76. L-idonate 5-dehydrogenase, EC 1.1.1.366
   5-Dehydro-D-gluconate + H+ + Nicotinamide adenine dinucleotide - reduced ⇌ L-Idonate + Nicotinamide adenine dinucleotide  (cytosol)
   Genes: WP_068166854.1

77. L-indonate 5-dehydrogenase (NADP), EC 1.1.1.264
   5-Dehydro-D-gluconate + H+ + Nicotinamide adenine dinucleotide phosphate - reduced → L-Idonate + Nicotinamide adenine dinucleotide phosphate  (cytosol)
   Genes: WP_068166854.1

78. Ketoinositol reductase
   Myo-Inositol + Nicotinamide adenine dinucleotide phosphate ⇌ H+ + Nicotinamide adenine dinucleotide phosphate - reduced + 2-Inosose  (cytosol)
   Genes: WP_068167870.1 or WP_068174165.1

79. B-galactosidase, EC 3.2.1.23
   H2O + Lactose → D-Galactose + D-Glucose  (cytosol)
   Genes: WP_068172272.1

80. B-galactosidase, EC 3.2.1.23
   H2O + Lactose → D-Galactose + D-Glucose  (periplasm)

81. Lactaldehyde dehydrogenase, EC 1.2.1.22
   H2O + L-Lactaldehyde + Nicotinamide adenine dinucleotide → 2 H+ + L-Lactate + Nicotinamide adenine dinucleotide - reduced  (cytosol)
   Genes: WP_068167173.1 or WP_068171817.1 or WP_068172089.1 or WP_068174308.1

82. Lacaldehyde reductase (S-propane-1,2-diol forming), EC 1.1.1.77
   H+ + L-Lactaldehyde + Nicotinamide adenine dinucleotide - reduced ⇌ (S)-Propane-1,2-diol + Nicotinamide adenine dinucleotide  (cytosol)
   Genes: WP_068171817.1

83. Malate decarboxylating oxidoreductase (decarboxylating), EC 1.1.1.83
   D-Malate + Nicotinamide adenine dinucleotide → CO2 + Nicotinamide adenine dinucleotide - reduced + Pyruvate  (cytosol)
   Genes: WP_068166957.1

84. D-mannonate hydrolyase, EC 4.2.1.8
   D-Mannonate → 2-Dehydro-3-deoxy-D-gluconate + H2O  (cytosol)

85. Phosphoglycolate phosphatase, EC 3.1.3.18
   2-Phosphoglycolate + H2O → Glycolate + Phosphate  (cytosol)
   Genes: WP_068172820.1 or WP_084236089.1 or WP_084236119.1 or WP_084236416.1

86. Glycolate oxidase
   Glycolate + Ubiquinone-8 → Glyoxylate + Ubiquinol-8  (cytosol)
   Genes: (WP_068170085.1 and WP_068174821.1) or (WP_068170082.1 and WP_068170085.1 and WP_068174821.1)

87. Glycolate oxidase
   Glycolate + Menaquinone 8 → Glyoxylate + Menaquinol 8  (cytosol)
   Genes: (WP_068170085.1 and WP_068174821.1) or (WP_068170082.1 and WP_068170085.1 and WP_068174821.1)

88. Glycolate oxidase
   2-Demethylmenaquinone 8 + Glycolate → 2-Demethylmenaquinol 8 + Glyoxylate  (cytosol)
   Genes: (WP_068170085.1 and WP_068174821.1) or (WP_068170082.1 and WP_068170085.1 and WP_068174821.1)

89. Phosphomannomutase, EC 5.4.2.8
   D-Mannose 1-phosphate ⇌ D-Mannose 6-phosphate  (cytosol)
   Genes: WP_068173233.1

90. Ribokinase, EC 2.7.1.15
   ATP + D-Ribose → ADP + H+ + Alpha-D-Ribose 5-phosphate  (cytosol)
   Genes: WP_068170600.1

91. Sucrose hydrolyzing enzyme, EC 3.2.1.48
   H2O + Sucrose → D-Fructose + D-Glucose  (cytosol)

92. Taurine dioxygenase, EC 1.14.11.17
   2-Oxoglutarate + O2 + Taurine → Aminoacetaldehyde + CO2 + H+ + Sulfite + Succinate  (cytosol)

93. 3-methyl-2-oxopentanoate dehydrogenase (ferredoxin)
   (S)-3-Methyl-2-oxopentanoate + Coenzyme A + Ferredoxin (oxidized form 4:2) ⇌ CO2 + H+ + 2-Methylbutanoyl-CoA + Ferredoxin (reduced form 4:2)  (cytosol)

94. Xylose isomerase, EC 5.3.1.5
   D-Xylose ⇌ D-Xylulose  (cytosol)
   Genes: WP_068174599.1

95. Xylulokinase, EC 2.7.1.17
   ATP + D-Xylulose → ADP + H+ + D-Xylulose 5-phosphate  (cytosol)
   Genes: WP_068171189.1 or WP_068171242.1 or WP_068174451.1

96. L-ribulose-phosphate 4-epimerase, EC 5.1.3.4
   L-Ribulose 5-phosphate ⇌ D-Xylulose 5-phosphate  (cytosol)
   Genes: WP_068171193.1

97. L-xylulokinase, EC 2.7.1.53
   ATP + L-Xylulose → ADP + H+ + L-Xylulose 5-phosphate  (cytosol)

98. L-xylulose 5-phosphate 3-epimerase, EC 5.1.3.22
   L-Xylulose 5-phosphate → L-Ribulose 5-phosphate  (cytosol)

99. Formyl-CoA Transferase, EC 2.8.3.16
   Formyl-CoA + Oxalate ⇌ Formate + Oxalyl-CoA  (cytosol)
   Genes: WP_068174482.1 or WP_068174644.1

100. Oxalyl-CoA decarboxylase, EC 4.1.1.8
   H+ + Oxalyl-CoA → CO2 + Formyl-CoA  (cytosol)

101. Gamma-glutamyl-gamma aminobutyric acid dehydrogenase, EC 1.2.1.-
   Gamma-glutamyl-gamma-butyraldehyde + H2O + Nicotinamide adenine dinucleotide phosphate ⇌ Gamma-glutamyl-gamma aminobutyric acid + 2 H+ + Nicotinamide adenine dinucleotide phosphate - reduced  (cytosol)
   Genes: WP_068170492.1

102. Gamma-glutamyl-gamma-aminobutyric acid hydrolase, EC 3.5.1.94
   Gamma-glutamyl-gamma aminobutyric acid + H2O → 4-Aminobutanoate + L-Glutamate  (cytosol)
   Genes: WP_084236012.1

103. Gamma glutamyl putrescine synthase, EC 6.3.1.11
   ATP + L-Glutamate + Putrescine → ADP + Gamma-glutamyl-putrescine + H+ + Phosphate  (cytosol)
   Genes: WP_068170530.1 or WP_084235947.1

104. Gamma glutamyl putrescine oxidase
   Gamma-glutamyl-putrescine + H2O + O2 → Gamma-glutamyl-gamma-butyraldehyde + Hydrogen peroxide + Ammonium  (cytosol)
   Genes: WP_068170533.1
MapMan bin: Cellular respiration > oxidative phosphorylation > ATP synthase complex > membrane MF0 subcomplex > subunit d
Species: Saccharum spontaneum
Database: MapMan bin assignment (PLAZA 5.0)
Identifier: 2.4.6.1.4
Parent terms: is a Cellular respiration > oxidative phosphorylation > ATP synthase complex > membrane MF0 subcomplex

Genes assigned to this bin (6):
- Sspon.02G0019400-2B
- Sspon.06G0004770-3D
- Sspon.06G0004770-1A
- Sspon.02G0019400-3D
- Sspon.06G0004770-2B
- Sspon.02G0019400-1A
One subsystem of Gut microbiome atlas model msp_1008, a genome-scale metabolic model of unclassified ML615J-28 Tenericutes (metagenomic species pangenome msp_1008): 7 reactions.
The model file names no subsystems; reactions are grouped by the subsystem or pathway that their identifiers have in BiGG, VMH, KEGG or MetaCyc.

1. alpha-D-Glucose:NADP+ 1-oxidoreductase, EC 1.1.1.21
   NADPH + D-Glucose + H+ => NADP + Sorbitol  (cytosol)

2. D-Glucitol:NAD+ 2-oxidoreductase, EC 1.1.1.14, 1.1.1.15
   NAD + Sorbitol <=> NADH + H+ + D-Fructose  (cytosol)

3. L-Fuculose-1-phosphate lactaldehyde-lyase, EC 4.1.2.17
   L-Fuculose1-phosphate <=> Glycerone-phosphate + L-Lactaldehyde  (cytosol)

4. D-Fructose 1-phosphate D-glyceraldehyde-3-phosphate-lyase, EC 4.1.2.13
   D-fructose-1-phosphate => Glycerone-phosphate + D-Glyceraldehyde  (cytosol)

5. L-Fucose ketol-isomerase, EC 5.3.1.25
   L-Fucose <=> L-Fuculose  (cytosol)

6. GDP-L-fucose:NADP+ 4-oxidoreductase (3,5-epimerizing), EC 1.1.1.271
   NADPH + H+ + GDP-4-dehydro-D-rhamnose => NADP + GDP-L-fucose  (cytosol)

7. Protein-N(pai)-phosphohistidine:sugar N(pai)-phosphotransferase, EC 2.7.1.69
   H+ + D-Mannose + Protein N-pros-phosphohistidine => D-mannose-6-phosphate + Protein histidine  (cytosol)

Subsystem: Fructose and mannose metabolism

Task directions :: Output, from the data above, the lines from the line with "Parent terms: is" to the line with "- Sspon.02G0019400-1A" exactly as they stand, both ends included and nothing else.

Response to the task ::
Parent terms: is a Cellular respiration > oxidative phosphorylation > ATP synthase complex > membrane MF0 subcomplex

Genes assigned to this bin (6):
- Sspon.02G0019400-2B
- Sspon.06G0004770-3D
- Sspon.06G0004770-1A
- Sspon.02G0019400-3D
- Sspon.06G0004770-2B
- Sspon.02G0019400-1A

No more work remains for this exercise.